4. Vertical AI Agents Are Surpassing Human Experts
Sonya noted the rise of specialised AI agents trained to handle narrow, mission-critical workflows. In fields like cybersecurity, DevOps, and networking, vertical agents are already outperforming seasoned human specialists. This opens a huge opportunity for founders with deep domain knowledge.
Two paths to agent success: rigorous orchestration and fine-tuning agents for real-world tasks.

Example: Traversal built an AI-based troubleshooting tool that now resolves DevOps incidents faster than senior engineers, proving how domain alignment beats general-purpose tools.
Meanwhile, Expo’s security agent outperforms penetration testers in identifying critical vulnerabilities in enterprise stacks.
“Founders who deeply understand their domains have an incredible opportunity here.”
5. The Agent Economy and the ‘One-Person Unicorn’
Konstantin pointed to a major shift: the “agent economy,” where autonomous agent networks manage transactions, trust, and even resources.

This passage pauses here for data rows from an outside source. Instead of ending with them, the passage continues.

PcpA biosynthetic gene cluster from Pleurocapsa sp. PCC 7327 (MIBiG BGC0001733)

Organism: Pleurocapsa sp. PCC 7327 (NCBI taxon 118163)
Biosynthetic class: ribosomal, RiPP
Locus: NC_019689.1, positions 1517859-1525928
Annotation: completeness unknown, quality questionable.

Compounds
- PcpA

Genes, in cluster order
- dapF (PLE7327_RS06800, WP_015143115.1; 281 aa, + strand): diaminopimelate epimerase. EC 5.1.1.7
- pcpA (PLE7327_RS06805, WP_015143116.1; 144 aa, + strand): Nif11-like leader peptide family natural product precursor. predicted role: biosynthetic; domains TIGR03798
- pcpX (PLE7327_RS06810, WP_015143117.1; 420 aa, + strand): nif11-class peptide radical SAM maturase 3. predicted role: biosynthetic; domains TIGR04103, Fer4_12, PF04055, TIGR04085, SPASM
- pcpY (PLE7327_RS24760, WP_015143118.1; 54 aa, + strand): hypothetical protein. predicted role: biosynthetic; domains PlpY_RRE
- PLE7327_RS06815 (WP_015143119.1; 1032 aa, - strand): efflux RND transporter permease subunit. predicted role: transport
- PLE7327_RS06820 (WP_015143120.1; 528 aa, - strand): efflux RND transporter periplasmic adaptor subunit. predicted role: transport

References: PMID 29449488
Decrease, Coupling of oxidative phosphorylation leads to Increase, Mitochondrial swelling
Key event relationship 2796, AOP-Wiki
Upstream event: Decrease, Coupling of oxidative phosphorylation
Downstream event: Increase, Mitochondrial swelling

Part of:
- Uncoupling of oxidative phosphorylation leading to growth inhibition via mitochondrial swelling (AOP 268)
Possible Homo sapiens genes, matched automatically to the figure's text: APC, CD4, ASAH2, GPX4

Caption: Various regulated cell death mechanisms—ferroptosis (1), cuproptosis (2), and necroptosis (3)—influence the tumor microenvironment (TME) by shaping immune cell populations and modulating tumor progression. 1) Ferroptosis, characterized by iron-dependent lipid peroxidation and requiring GPX4 for protection, triggers the release of danger-associated molecular patterns (DAMPs). These signals promote dendritic cell (DC) maturation, enhance antigen presentation, and support cytotoxic T lymphocyte (CTL) responses while also affecting macrophage polarization (M1 vs. M2). 2) Cuproptosis, a copper-induced cell death mechanism dependent on ASAH2, can activate the cGAS–STING pathway and stimulate the production of pro-inflammatory cytokines (e.g., IFN-γ, IL-2). This may boost natural killer (NK) cell and T-cell activity but can also recruit immunosuppressive cells (e.g., regulatory T cells [Tregs], myeloid-derived suppressor cells [MDSCs]) and promote a tolerogenic TME under certain conditions. 3) Necroptosis, driven by the RIPK1/RIPK3/MLKL signaling axis, results in cell membrane rupture and additional DAMP release. While this can elicit strong innate and adaptive immune responses—such as NK cell activation and T-cell priming—it may also foster chronic inflammation that supports tumor growth. These distinct death pathways collectively reshape the TME and influence therapeutic outcomes, including responses to immunotherapy. The figure is created with BioRender
Paper: Precision nanomedicine: navigating the tumor microenvironment for enhanced cancer immunotherapy and targeted drug delivery. Hussein Sabit, et al. Mol Cancer. 2025;24(NA). PMC12131435, F1
Pathway figure: Various regulated cell death mechanisms—ferroptosis (1), cuproptosis (2), and necroptosis (3)—influence the tumor microenvironment (TME) by shaping immune cell populations and modulating tumor progression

This future requires solving technical challenges like persistent identification, reliable inter-agent communication protocols (e.g., MCP), and scalable security.
This shift creates unprecedented leverage, potentially enabling the first-ever “one-person unicorn” — a startup achieving massive scale with minimal staff.
Example: Listen Labs (an AI startup backed by Sequoia with $27M in funding) is building an agent-centric company in audio analytics, relying on AI agents for everything from data ingestion to sentiment analysis. This demonstrates how small, agent-native teams are redefining startup structures.
“We’re heading towards massive leverage with far less certainty—prepare accordingly.”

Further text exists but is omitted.